Larger cultures… to a point. Switzerland’s linguistic map isn’t what one would call homogeneous. And it’s a federation: they’re homogeneous when it comes to direct democracy, but each canton (some of them quite small in both size and population) sets up things which in pretty much every other country would be set up at the national level, such as immigration laws.
Snowthx and Nava, interesting points. I don’t know much about Neolithic, Bronze Age, or even classical era Alpine cultures, but I’m guessing that a diverse set of populations were either wiped out or deeply assimilated by surrounding powers rather early on, to a degree that didn’t happen in the Caucasus. If this is so, I’ll guess that this is mainly due to the Alps being quite close to a republic-then-empire (the Roman one), and that empire having advanced engineering (roads, etc.) and organized military for its time.
The nearest equivalent for the Caucasus would be the Persian empire, whose heartland was rather more distant to those mountains, and which I think wasn’t quite as advanced as the Romans in the ways I mentioned.

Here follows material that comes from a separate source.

Genes (1502): KCNQ3, TENM1, VWA5B1, H2AC16, RIT2, COLEC10, JSRP1, MEF2B, MYH3, HTR3A, NPPB, FAM43B, RGS13, PLA2G2C, PNLIPRP1, FCGBP, TBXA2R, CACNA1G, NPHS1, CNTN3, TYRP1, GPRIN2, OTOGL, MCF2, ASB12, BEND6, GPR85, ST6GALNAC1, DCT, ARL13A, CCKBR, HOXC11, ERV3-1, TARM1, PLA2G3, RHD, GPR61, TNNT2, RBM20, MT-ATP6, SH2D5, P2RY4, ADM2, CATSPER4, CD300C, MYOC, PRSS41, DCST1, CLEC4G, LDHC, ANGPTL1, AICDA, ASIC2, ALPK3, CLDN6, PAK5, GDF2, AQP7, IGLL1, CWH43, CENPM, HAMP, SPTBN4, SLC1A6, CCNB1IP1, SCN11A, DCTD, MC1R, DBH, ALDH8A1, SLC5A8, GRIN3B, GRIN1, CLDN22, NKX6-1, BATF3, B4GALNT3, AMBP, CKMT2, PFN4, EFCAB3, MYLK2, TCFL5, NPY, ATP2B3, ABCC2, SRSF12, IL17A, ANO2, SYN1, ZPBP2, ERN2, AADAC, ERICH6, ATP6V1G3, ERBB4, SPAG4, ERFE, SLC6A3, MBOAT4, BMP15, CSF3, STAC, ZGLP1, MAPK8IP2, GDF3, IHH, PIMREG, SLC36A3, ANKRD22, FBXO39, FGF17, LRRC52, PRG2, FOXA3, NR4A3, TULP1, GP6, DGKK, CBLN4, MYO3B, ITGB1BP2, PCDH18, SLC16A14, SLC25A31, SOX1, TPD52L1, GCNT3, DUSP29, PPM1N, ALDH1B1, TMPRSS9, CLCA4, HSD17B1, SPATA25, PPP1R27, ALX3, PRELID3A, CALY, CYP26A1, HOXC10, EIF4EBP3, RASGEF1C, GLDC, MRAP, HEY2, UROC1, RETN, CCIN, TMEM233, CCDC83, HCRTR1, CPA3, SHISA6, AGRP, EDAR, CYP8B1, HHIPL2, FGF9, SPHKAP, MYL11, EEF1A2, NEUROD1, NME4, UBE2U, TTLL2, TDRD1, GABRG2, VGF, GP1BB, THRSP, ZP2, CLGN, GPC5, MYOZ3, SEZ6, UCMA, SLC10A4, COL19A1, AOC3, SPSB4, GABRB2, MYBPC1, BPIFC, ACMSD, FGL1, RNF207, RBM11, GRM5, OBSCN, CHRNA5, TRIM58, GRID1, CPA1, MYH8, SDS, AQP3, TMEM63C, BOLL, GABBR2, ISM2, TMEM179, MAMDC4, ADPRHL1, NPS, FOXD4, FOXD1, LTB4R2, LRIT2, SYCP1, LRRC66, RYR2, TREX2, PBK, KCNG2, NPHS2, MYLK3, OSBP2, CASQ1, SLC4A9, IMPG1, AANAT, UBD, RHBDL1, CSN2, HESX1, PABPC5, BHMT2, RPH3A, CASR, KCNA4, NPAS1, EPHA10, PLA2G10, OCA2, FSCN3, GARIN5A, PLA2G12B, DLK1, RBFOX1, HCN4, METTL21C, CIB3, TPH1, CYP17A1, KCNH5, NTNG1, POPDC2, STMN4, PHOX2B, MAS1, CHRNA2, FGF5, WNT16, SLC2A5, AFP, ACTN2, CLVS1, MMP8, VSTM2L, IGFALS, BDKRB1, JAKMIP3, ENOX1, GPHA2, GRM1, DAPL1, NME8, R3HDML, AGR2, GJA3, MYOD1, SBK2, TRIM9, LIPN, KRT5, TGM5, CFD, SLITRK3, TNFRSF9, FABP4, POU3F2, CKM, RALYL, LGSN, KCNA6, KCNJ1, TSHB, NYAP2, RGS7, SLC17A2, MGAM, GEN1, CD5L, A3GALT2, SLC5A5, CENPK, CACNG4, SLC26A4, MYOZ2, SLC7A9, SSTR1, GSTO2, NEUROD4, CHRNA3, ACTN3, CD164L2, L3MBTL1, ABCG5, SIX3, TAL2, FANCD2OS, FITM1, WNT9B, RPL39L, UPB1, PTPRH, TWIST2, TNNC1, WFDC12, PRPH, HOXB7, SFRP5, ZSCAN30, CXCL5, NELL1, STAB2, OLIG1, FAM163A, HOXA2, SCT, NXF3, CRP, POPDC1, PET117, CAMP, JAKMIP2, DDI1, HPCA, DCAF12L2, LUM, ASXL3, PIF1, BPIFA3, ZNF483, CSMD2, AIRE, FANCI, CYB5R2, RPS6KL1, ONECUT2, MUCL1, SPRN, GARIN5B, RNF183, TSSK6, OTUD7A, ELAVL4, LEFTY2, KRT17, ACOT4, FRMD7, MANEAL, TBX20, MRGPRX2, FMR1NB, TMEM252, CHRM1, MRAP2, PAX9, TESMIN, GUCY2F, FRAT2, PRSS38, ALK, INPP5J, MUC5AC, LRRC30, CACNG6, SLC24A5, CACNA1S, HRC, LEP, TRPA1, GPR15, ACP4, TREML1, CCL19, VGLL1, DLGAP3, OTUB2, SAMD11, PRUNE2, TNFSF18, HTR6, LGR6, PNPLA1, KLHL10, IGFN1, UGT3A2, KCNJ16, C9, POU6F2, SHOX2, L3MBTL4, PABPC1L, EDN2, IVL, NXPH4, TMEM217, CACNG1, CD160, HRK, TH, SLC22A12, FUT9, ADCYAP1, COX7A1, ANKRD34B, WNT10B, ACTL9, GAREM2, ACTL7B, ALPK2, FBP1, TMEM213, SCD, TENM2, LY6G6F, BTN1A1, SLC7A14, CES4A, IGDCC3, UGT1A8, LMO3, DGAT2L6, GRIK1, TBXT, SYT4, LENEP, CIMAP1C, SLC14A2, CARTPT, GABRA1, GREM1, HMX2, PRAME, SERP2, PTGER3, SERPINI2, FBXO43, MYH2, KCNA1, TMEM40, CADPS, INA, AGXT, MYOM2, OXGR1, HTR3B, NKAIN3, AMDHD1, ONECUT3, RPL3L, TMEM236, S100A9, ARK2C, ANO5, BHMT, MYF6, ASCL2, MB, ST8SIA5, SLC25A48, SNURF, COX6A2, TMOD4, TAFA2, KCNV1, REG3G, PNPLA3, LCTL, SLC5A7, NXF2, ELOVL6, FRRS1L, PLA2G2E, SOSTDC1, ACTL6B, PRG3, FAM25C, PPY, SUSD5, PROK2, MYL1, INSL3, LRRC7, CCR8, KIRREL3, CPN2, MMP27, KLHL31, LRRC39, LMOD2, HOXA9, CRABP1, SYNDIG1, PCDH8, SAA4, CBY3, IHO1, H2AC11, REXO2, GSC, PLD5, DLEU7, OTOP1, FAM181A, SIM1, OTOA, CDCP2, SV2C, ETNPPL, SPC24, NANP, LDB3, RNASE12, TBX19, RETNLB, PKLR, DMRTA1, ADAM7, TMT1B, HSPA1B, ANKS4B, NRSN2, SPDYA, FGB, BTC, ASB18, LIN7B, LGALS7, ANKRD34A, TMEM52, ATP2A1, CCN6, AGBL1, PADI3, PHKG1, SMYD1, FGF13, FAM169A, FOXG1, PTN, SPATA32, DISP3, SYCE1, LRRC4B, DPYSL4, PRRX2, TATDN1, FBLL1, KCTD19, ISL1, GAL3ST2, XIRP1, IL17F, APOM, PKD1L1, ITLN1, LECT2, GARIN1B, KLB, ELANE, SCG3, CHL1, SIX2, RBP3, CDH20, PABPC1, IGSF21, KCNJ6, CLCA2, SLC10A1, TSPAN10, GPR84, RLN1, BTN2A2, FSTL5, ERMN, CCDC166, DNASE1, SLC45A1, DCX, MMD2, HSD3B2, KCNE1, ENTPD4, LARS2, PNMA2, UPK3BL1, PDZRN4, GUCA2A, CMSS1, LRRN2, ADGRB1, YIPF7, KCNT2, CAPN11, MATN3, SPEM1, DCSTAMP, MMP12, HSF2BP, ARHGAP40, TMPRSS3, GC, HMCN2, SOX8, DRD1, GLT1D1, MAP6D1, PPEF1, XKR5, TWIST1, PKP1, KCNJ11, CMC1, C2CD4A, BCAT1, HSH2D, GNAT2, KEL, SLC26A7, CCDC110, PSCA, MMP24, BAIAP2L2, ACVR1C, EPYC, GPR50, GNB3, BPIFA1, NEUROG2, ZYG11A, SYT1, MYL2, FAR2, PARPBP, SMTNL1, MAFA, PPP1R3G, DSC2, LBX1, DLL3, AP3B2, PCDH10, PRRT3, ZCWPW2, FAM3B, NGF, RELL2, SYCP3, CCDC63, HFM1, PTPN20, SACK1C, OPRD1, MX2, DDX43, TCEAL6, KCNH6, GCM2, GOLT1A, EFCAB9, TUBB3, CLVS2, DNAJB7, WNT3, RBFOX3, UCP1, TMEM130, CRYBA1, SLITRK1, CD200R1L, DUOXA1, POU3F1, KLRC3, MIXL1, RTL3, TTR, RNASE1, SLC38A3, CHGA, ANKRD2, NOL4, STXBP5L, C2CD4C, P2RX2, SEZ6L, GPA33, GP2, OXT, ANKRD55, ELAVL3, GNG13, ASB5, HSPB7, H2BC1, MGARP, CDSN, HCAR1, SERPINA6, SLC28A1, MT3, DRD2, DMRTA2, MDGA2, CBLN1, PNLDC1, NRSN1, ASCL3, DPYS, CYP26C1, SLC25A34, MYBPC2, GRIN2B, GFRA3, KCNJ3, NPPC, CDH17, ADARB2, SYNDIG1L, NUF2, HOXA13, SLC12A1, CABP4, GABRA4, ANGPTL3, PTGDR, NECAB1, RS1, DPPA2, HAS1, CXCL2, CABP5, DIRAS1, TROAP, GIPR, GCNT7, GTSE1, ANO3, DUSP15, DOK6, PAX1, NPTX2, SPOCK1, ENTPD8, SMPX, CMYA5, SCG2, SLC17A7, EPHA5, CDC20B, CORIN, PLN, PIP5KL1, IDO2, OOSP2, SCN4B, GAL3ST4, ANKRD7, CPT1B, ANKDD1A, CAMK1G, PEBP4, XKR7, S100A5, CHST9, CDH15, ADAM30, RHAG, C8B, CYP1A1, BMP10, GRPR, PCSK9, ACTC1, LRRTM2, TMED6, TRPV1, B4GALNT2, KLHL41, HCRTR2, MAP7D2, HSPA1A, S100A7A, GNAT3, HOXC6, KLK9, KCNC4, CHRDL2, SV2A, ADRA1B, CCDC177, PNPLA5, CEND1, NALF1, NUTM1, TRIM63, ORM1, CACNG8, FXYD2, TMEM45B, SRRM4, RIMS4, APOLD1, NAGS, SLC5A2, DOK5, SLC6A12, MYBPH, NR2E3, MEGF11, GDAP1, OTX2, SLC9B1, GTF2A1L, ADTRP, CDKN2A, SRL, RANBP3L, PZP, HES5, LHX2, FABP7, CNMD, ELOVL2, TCEAL7, SLFN14, ARL9, MASTL, PLG, TRIM43, SLC5A11, MYO18B, PHOX2A, BEST2, SERPINB12, SOX15, IGFBP1, P2RX3, GPR135, SLC35F1, GPRIN1, GPR87, DLGAP1, NKPD1, GSG1, LINGO1, NR1I3, DEUP1, TNNC2, PIRT, SPATA22, WBP2NL, AMTN, MUC13, A1CF, KCNU1, SERPINB5, APOA5, BAAT, ROBO3, A2M, ANO4, SMCO3, UGT1A9, REEP2, CTRB1, SKOR1, SPOCK3, CST6, FREM3, USH2A, KISS1, HAND2, PLPP4, ATF3, WFDC5, KLF1, SPO11, GCKR, NINJ2, MYH6, TRDN, ACSL6, CYP2E1, DEPDC1, LTF, STOML3, KCNJ14, PRELID2, NHLH1, OLFM4, XIRP2, GHRH, SLC22A8, TRIM55, CENPH, PMP2, NUGGC, RBM44, SCN8A, TMC1, TPSG1, RFX4, JPH4, ACTRT3, AIPL1, CRHR2, FAM228A, CPNE4, COL6A5, SGK2, ADGRA1, CILP2, FER1L6, ADGRF4, MTCL3, PLA2G5, RNF222, SCN10A, MCIDAS, DYNC1I1, FLNC, NOX1, GRM7, CEACAM19, STRA6, TCEAL5, SYT14, LRRD1, PROKR2, DMGDH, PALM3, GATA1, TNNI2, NLRP6, H2AC21, DMBT1, LMX1B, GARIN3, ABCA13, SCRT1, NMBR, CYP4X1, CD40LG, HOXC5, TMEM132E, COL2A1, COL15A1, MAST1, CACNA2D2, MELTF, CCDC3, HOXD8, ROPN1L, MEIOB, KRT6B, LIN28A, HOXA10, MSS51, TPSB2, GPR143, RAG1, TXLNB, VSIG8, PNMA8A, RTP1, NODAL, BPIFA2, SULT6B1, DRP2, TMEM255B, SERPINF2, UNC13C, OTOS, APOBEC2, CMA1, STK32B, PABPC4L, IGF2BP3, ELFN2, CSMD3, HOXD9, GATA4, GPR37, CFI, KRT15, OTOR, LY6G6D, GALR2, PNLIPRP2, AGTR2, KRT75, KCNQ2, TBX18, APOC3, SALL4, TACR3, CLPS, DKK1, NDST3, DNTT, NDP, CXCR1, SOST, APOA4, RXFP1, GNAT1, ART1, PDE1C, KCNA5, MPO, MYRFL, LONRF2, LRRC10, KCNJ4, KCNK10, CATSPERD, CNGA3, ANKRD1, MCRIP2, IGFBPL1, ATP2A2, FAM3D, HJV, BRICD5, CRISP2, NDST4, SOX10, ARHGEF37, CCT6B, GPR22, CALN1, SLC1A7, CCL1, MAGEE2, GDF7, CELA3B, CPNE9, MPZ, SPINK4, PINLYP, PITX1, ADRA2A, TGM7, BPIFB1, PCSK1N, LYPD8, SSTR2, CAPN12, PDE6A, NTM, NEURL2, SYNGR3, C2CD4D, H1-6, LIPF, FABP3, TTN, CSRNP3, ADAMTS14, CEL, FLACC1, OSR2, PAH, INSC, NPPA, SORCS1, KCNV2, DUOX1, LRRTM3, KLHDC7B, IL5, SLC2A4, FNDC5, FTCD, MLIP, SGCG, CNTNAP3, FGA, SHISAL2A, PGBD5, G6PC1, CTSG, CRISP3, CLEC4F, ADAMTS19, LRRC3B, MYH1, PGAM2, TRPC4, ACAN, LIN7A, LYPD5, GLRA2, COL9A1, HAO1, STYK1, VGLL2, PDC, CTNNA2, CDH18, CCL3, FGF16, SLFNL1, SERPINE3, MEI1, GPR158, PLA2G4E, KCNG3, CAMKV, FGF12, KRT13, AWAT1, NELL2, EBF2, HSD17B13, ELAVL2, NDRG4, BMP8A, HSPB3, ALOX12B, PLXNB3, RXFP4, HEPHL1, MC2R, SVIP, VIP, MYOT, RAB9B, NR0B2, BEX1, PTH2, SPATC1, NMRK2, NKX2-5, JPH3, ABCB4, OPN4, GOLGA7B, FABP2, ENPP3, MYOG, DSCAM, CRH, LINGO3, MSGN1, SPRR1A, CHRNA9, ASTN1, AHSG, TMEM169, TOMT, NXNL1, NRL, NEB, MPP3, MSTN, B3GALT2, IL2, ACSM3, TFAP2C, KRTAP17-1, CNTNAP4, TNNI3K, GNRHR, TMEM182, FXYD7, TEX22, CDK5R2, RDH16, GDAP1L1, EBF3, IL1R2, CDNF, AVPR1A, SCN9A, SNAP25, CRX, LSM5, DYNLT5, KBTBD12, APOF, ZIC1, FOXN4, CARD14, CCR10, NT5C1A, CLDN19, PCDH15, PRPH2, MGAT5B, ALX4, ALB, ATP13A5, CENPI, FHOD3, ZMAT4, CREB3L3, WNT10A, ABCC8, ABCA12, DNAH17, SLITRK5, CCNA1, SYNGR4, SYT16, IL17B, GABRR1, ASPHD2, SLN, GADL1, GRM8, FXYD4, HNF4G, NHERF4, AGT, TUB, KCNJ10, CDH19, TPSAB1, SHC3, FOXR2, NALCN, STMN3, SNAI3, MYT1, KCTD4, GABRD, MYT1L, ZSCAN10, DSG3, COX8C, PNOC, HOXC9, MYBPHL, ALOX15, TCAP, CHODL, CEACAM16, DLX5, NGFR, OCM, CIMAP1D, TMEM200C, PTCHD3, CATSPER2, ASZ1, ZFP92, PRR19, CALB1, SLC6A13, CMTM5, TKTL1, MAB21L1, FBXO40, UMOD, HGD, TNNI1, TECTA, SMCO1, KLK7, SALL3, GJB4, HS3ST4, SLC9B2, MYLK4, KRT34, NAP1L2, CPLX1, ADCY10, RYR1, NRG3, DHRS7C, SLC32A1, VSIG4, FGF23, SYPL2, RGS5, MGAT4C, PCP4, IL20RA, GRIK3, KCND2, RLN3, ETNK2, BARX1, FAM151A, HCN1, MYBPC3, SPPL2C, SYNPR, GRM6, MUC19, FOLR1, DSC3, HRH4, CSRP3, TULP2, MOV10L1, CASP14, RCOR2, KCNJ5, COL10A1, NEFH, ADGRF1, OXTR, CST9, COMP, GPR37L1, CYP27B1, FRZB, DNAJC22, BHLHE22, PRIMA1, PRRT2, GRIFIN, TNNT3, DNAJC5B, GJC3, DOCK3, PDIA2, FNDC9, AKAP6, NEFL, CPNE6, CNTNAP2, IFNA2, GPAT2, KLHL35, KRT4, NMUR1, TAAR1, PLIN1, TNNI3, IL13RA2, ADD2, CNTN2, PRICKLE4, CTRL, TRIML2, CHAT, KNG1, COX7B2, IFI44, CMKLR2, TMPRSS11A, RNF112, DMRT3, TRIM54, OMG, EGR3, USP51, SYNPO2L, HMGA2, SLC12A3, PADI1, LGI1, ZSWIM2, ADRA2B, SLC24A1, PHF21B, CNTN5, FOXI1, SUN3, MYH7B, IQSEC3, EGF, MYL7, TYR, OSTN, SNAP91, ZCCHC12, ACTA1, CELF5, ASPDH, CRYBA4, CRHR1, LRRTM1, CENPW, KRT77, G6PC2, CELF6, KCNE5, DAND5, NOBOX, XKR9, LMAN1L, SELE, CSDC2, FOXD3, GFAP, ASIC1, TAS1R2, GYS2, ADGRB3, CLEC2L, VPREB1, NANOS2, ENO3, GALNT2, APOA1, DDN, SLC24A2, GLDN, KCNA7, LSAMP, ADIPOQ, CELSR3, CDH8, PVALB, DDX25, ECEL1, F13B, SMC1B, SUCNR1, MYH4, KLHL30, DPEP3, MYOZ1, DLK2, HAPLN1, PDYN, GIPC3, RAPSN, NTMT2, PPP2R2B, VWA5B2, NANOG, KLRB1, NTSR2, TAAR5, DIPK1C, SNCB, SH2D7, CNGB1, FHL5, GSTA1, PCDH20, COL6A6, GZMK, DEFB1, SULT1C2, DAZL, CASQ2, VAX2, CPS1, SCTR, ARL14EPL, CEP55, HAVCR1, TBX15, KCNJ9, COL11A1, MAB21L2, RNASE10, ELN, HPD, NR4A1, MAGEA10, HSD17B6, TMPRSS11D, SCIN, SOX9, BTG4, SCD5, MT-ATP8, S100A8, PITX2, DUOXA2, UTS2B, SP9, ALDOB, VAT1L, ESRRB, GNG3, MANSC4, PAQR9, MC5R, MYL4, EN2, APOH, F2RL3, TSHR, HAPLN3, SULT1B1, CFHR2, KRTAP5-5, TAGLN3
Column: Table_8.xlsx-Sheet1-Unnamed_5
Caption: on the promoter ( Figures 3A, B , Supplementary Figures S4, S5 , and **Supplementary Tables S8, S9**)  Click here for additional data file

Still, it’s interesting that the Alps are rather exceptional, as a mountainous area without much in the way of remnant ethnia. (Even the Pyrenees have the Basques, for example). In southern Mexico, for example, linguistic diversity and “indigeneity” correspond mainly to mountainous areas (e.g., the sierras of Oaxaca and Chiapas, vs. the plains of Veracruz and Tabasco)…but not always (the Yucatan is flat, but much of it is indigenous…though this also fits the rule, in that the linguistic diversity is low – just one variety of Maya over a large area).
The Alps are more like, say, the Rocky Mountains of the US. If there were diverse ethnic groups there before the arrival of Europeans, I’m not aware of them…but, in any case, such diversity was pretty well eliminated by settlers and in battle, by 1850 or so. (California’s coastal ranges, on the other hand, harbored an astounding ethnic diversity…but this, too, was all but eliminated by around 1880.)
Nothin’ of nothin’, I got confused and deconfused myself.
In the sense that it gave its name to several plants and plant families of the region, including the Colchicum crocuses that the drug is derived from.